When you add milk to a cup of coffee you can efficiently mix the components by stirring with a spoon: the system is brought from a state of separation – where the coffee and the milk exist in separate domains – to uniformity – where the coffee and milk are indistinguishably blended. In porous media such as soil and rock it is the complicated flow paths that dictate how efficient the mixing is. In multiphase flow – when two or more liquids or gases are flowing together through the pores – the flow will vary in complex ways both in time and space, and we so far know very little about how the mixing occurs under these circumstances.
In this project, we investigate the mechanisms behind, and establish physical explanations for how mixing occurs in multiphase flow through porous media. We approach this interdisciplinarily by combining novel numerical, experimental and theoretical methods. A postdoc has developed a unique fluorescence-based experimental rig for precisely imaging concentration distributions at the pore scale. We have developed robust and efficient numerical simulation tools and investigated how multiphase flow influences spreading and mixing of chemicals. The results show that spreading and mixing is strongly enhanced by the motion of the interface between the phases, which may have far-reaching consequences for transport in partially water-saturated soil. We are concurrently investigating simplified models to explain these findings theoretically.

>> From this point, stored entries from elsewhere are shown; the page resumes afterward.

A KEGG organism pathway
Organism: Paenarthrobacter sp. NyZ202 (Prokaryotes > Bacteria > Actinomycetota > Paenarthrobacter)
Only part of this genome's gene assignments is listed here.

[Reactions]
L-Tyrosine => L-Tyrosyl-tRNA(Tyr). ATP + L-Tyrosine + tRNA(Tyr) <=> AMP + Diphosphate + L-Tyrosyl-tRNA(Tyr) (R02918, EC 6.1.1.1). Catalysed by tyrosyl-tRNA synthetase: tyrS (ACPFL9_08120).
L-Arginine => L-Arginyl-tRNA(Arg). ATP + L-Arginine + tRNA(Arg) <=> AMP + Diphosphate + L-Arginyl-tRNA(Arg) (R03646, EC 6.1.1.19). Catalysed by arginyl-tRNA synthetase: argS (ACPFL9_13360).
L-Asparaginyl-tRNA(Asn) => L-Aspartyl-tRNA(Asn). L-Asparaginyl-tRNA(Asn) + L-Glutamate + Orthophosphate + ADP <=> L-Aspartyl-tRNA(Asn) + L-Glutamine + ATP + H2O (R04212, EC 6.3.5.6). Catalysed by aspartyl-tRNA(Asn)/glutamyl-tRNA(Gln) amidotransferase subunit A: gatA (ACPFL9_07170); aspartyl-tRNA(Asn)/glutamyl-tRNA(Gln) amidotransferase subunit B: gatB (ACPFL9_07175); aspartyl-tRNA(Asn)/glutamyl-tRNA(Gln) amidotransferase subunit C: gatC (ACPFL9_07165).
L-Cysteine => L-Cysteinyl-tRNA(Cys). ATP + L-Cysteine + tRNA(Cys) <=> AMP + Diphosphate + L-Cysteinyl-tRNA(Cys) (R03650, EC 6.1.1.16). Catalysed by cysteinyl-tRNA synthetase: cysS (ACPFL9_04460).
Glutaminyl-tRNA => L-Glutamyl-tRNA(Gln). Glutaminyl-tRNA + L-Glutamate + Orthophosphate + ADP <=> L-Glutamyl-tRNA(Gln) + L-Glutamine + ATP + H2O (R03905, EC 6.3.5.7). Catalysed by aspartyl-tRNA(Asn)/glutamyl-tRNA(Gln) amidotransferase subunit A: gatA; aspartyl-tRNA(Asn)/glutamyl-tRNA(Gln) amidotransferase subunit B: gatB; aspartyl-tRNA(Asn)/glutamyl-tRNA(Gln) amidotransferase subunit C: gatC.
L-Histidine => L-Histidyl-tRNA(His). ATP + L-Histidine + tRNA(His) <=> AMP + Diphosphate + L-Histidyl-tRNA(His) (R03655, EC 6.1.1.21). Catalysed by histidyl-tRNA synthetase: hisS (ACPFL9_11815).
L-Isoleucine => L-Isoleucyl-tRNA(Ile). ATP + L-Isoleucine + tRNA(Ile) <=> AMP + Diphosphate + L-Isoleucyl-tRNA(Ile) (R03656, EC 6.1.1.5). Catalysed by isoleucyl-tRNA synthetase: ileS (ACPFL9_12180).
L-Leucine => L-Leucyl-tRNA. ATP + L-Leucine + tRNA(Leu) <=> AMP + Diphosphate + L-Leucyl-tRNA (R03657, EC 6.1.1.4). Catalysed by leucyl-tRNA synthetase: leuS (ACPFL9_11620).
L-Lysine => L-Lysyl-tRNA. ATP + L-Lysine + tRNA(Lys) <=> AMP + Diphosphate + L-Lysyl-tRNA (R03658, EC 6.1.1.6). Catalysed by lysyl-tRNA synthetase, class II: lysS (ACPFL9_00795).
L-Methionyl-tRNA + 10-Formyltetrahydrofolate <=> Tetrahydrofolate + N-Formylmethionyl-tRNA (R03940, EC 2.1.2.9). Catalysed by methionyl-tRNA formyltransferase: fmt (ACPFL9_08975).
L-Phenylalanine => L-Phenylalanyl-tRNA(Phe). ATP + L-Phenylalanine + tRNA(Phe) <=> AMP + Diphosphate + L-Phenylalanyl-tRNA(Phe) (R03660, EC 6.1.1.20). Catalysed by phenylalanyl-tRNA synthetase alpha chain: pheS (ACPFL9_08010); phenylalanyl-tRNA synthetase beta chain: pheT (ACPFL9_08015).
L-Proline => L-Prolyl-tRNA(Pro). ATP + L-Proline + tRNA(Pro) <=> AMP + Diphosphate + L-Prolyl-tRNA(Pro) (R03661, EC 6.1.1.15). Catalysed by prolyl-tRNA synthetase: ACPFL9_07665.
L-Serine => L-Seryl-tRNA(Ser). ATP + L-Serine + tRNA(Ser) <=> AMP + Diphosphate + L-Seryl-tRNA(Ser) (R03662, EC 6.1.1.11). Catalysed by seryl-tRNA synthetase: serS (ACPFL9_00510).
L-Threonine => L-Threonyl-tRNA(Thr). ATP + L-Threonine + tRNA(Thr) <=> AMP + Diphosphate + L-Threonyl-tRNA(Thr) (R03663, EC 6.1.1.3). Catalysed by threonyl-tRNA synthetase: thrS (ACPFL9_11910).
L-Tryptophan => L-Tryptophanyl-tRNA(Trp). ATP + L-Tryptophan + tRNA(Trp) <=> AMP + Diphosphate + L-Tryptophanyl-tRNA(Trp) (R03664, EC 6.1.1.2). Catalysed by tryptophanyl-tRNA synthetase: trpS (ACPFL9_06205).
L-Valine => L-Valyl-tRNA(Val). ATP + L-Valine + tRNA(Val) <=> AMP + Diphosphate + L-Valyl-tRNA(Val) (R03665, EC 6.1.1.9). Catalysed by valyl-tRNA synthetase: valS (ACPFL9_12195).
L-Aspartate => L-Aspartyl-tRNA(Asp). tRNA(Asp) + L-Aspartate + ATP <=> L-Aspartyl-tRNA(Asp) + Diphosphate + AMP (R05577, EC 6.1.1.12). Catalysed by aspartyl-tRNA synthetase: aspS (ACPFL9_11810).
L-Glutamate => L-Glutamyl-tRNA(Glu). tRNA(Glu) + L-Glutamate + ATP <=> L-Glutamyl-tRNA(Glu) + Diphosphate + AMP (R05578, EC 6.1.1.17). Catalysed by glutamyl-tRNA synthetase: gltX (ACPFL9_12765), gluQRS (ACPFL9_19145).
L-Serine => L-Seryl-tRNA(Sec). ATP + L-Serine + tRNA(Sec) <=> AMP + Diphosphate + L-Seryl-tRNA(Sec) (R08218, EC 6.1.1.11). Catalysed by seryl-tRNA synthetase: serS.

[Other genes on the map]
ACPFL9_02175: tRNA-Cys [K14222]
ACPFL9_00045: tRNA-Ile [K14227]
ACPFL9_15545: tRNA-Tyr [K14236]

This pathway is Aminoacyl-tRNA biosynthesis - Paenarthrobacter sp. NyZ202.
KEGG pathway pany00970
Class: Genetic Information Processing > Translation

Mixing is the operation by which a system is brought from segregation to uniformity. Solute mixing exerts an important influence on chemical reactions by bringing reactants in contact. It thus controls processes across a wide range of natural and industrial porous systems; spanning from CO2 sequestration in deep aquifers, to drug delivery in the human body. Recent work has shown that the mixing dynamics in porous media are chaotic, implying that fluid elements are elongated at an exponential rate, potentially changing reaction rates by orders of magnitude compared to the predictions of conventional models. However, despite its ubiquity, very little is currently known about solute mixing in multiphase flows, i.e. when two or more phases are flowing together in a porous medium. Only very recently have the numerical methods, experimental techniques and theories of related systems reached a level of maturation where a quantitative investigation of these processes is feasible.
In the project M4, I will develop a new theoretical framework for understanding and exploiting how multiphase flow controls mixing in porous media. To achieve this goal, I will develop numerical methods for highly accurate simulation of mixing in multiphase flows. With my collaborators, I will design and execute novel experiments imaging solute mixing in 3D porous media and microfluidic geometries. The output will include fundamental knowledge of how mixing occurs in a wide class of systems, open-source computational tools and novel microscale mixer designs.
M4 brings together world-leading, complementary expertise on its two key ingredients: multiphase flow and mixing in porous media. It involves partners from the Universities of Oslo and Rennes and SINTEF Digital, and is an interdisciplinary collaboration unifying theoretical, numerical and experimental approaches, building on nonlinear dynamics, fluid mechanics and computer science, with perspectives to the many applications of microfluidics.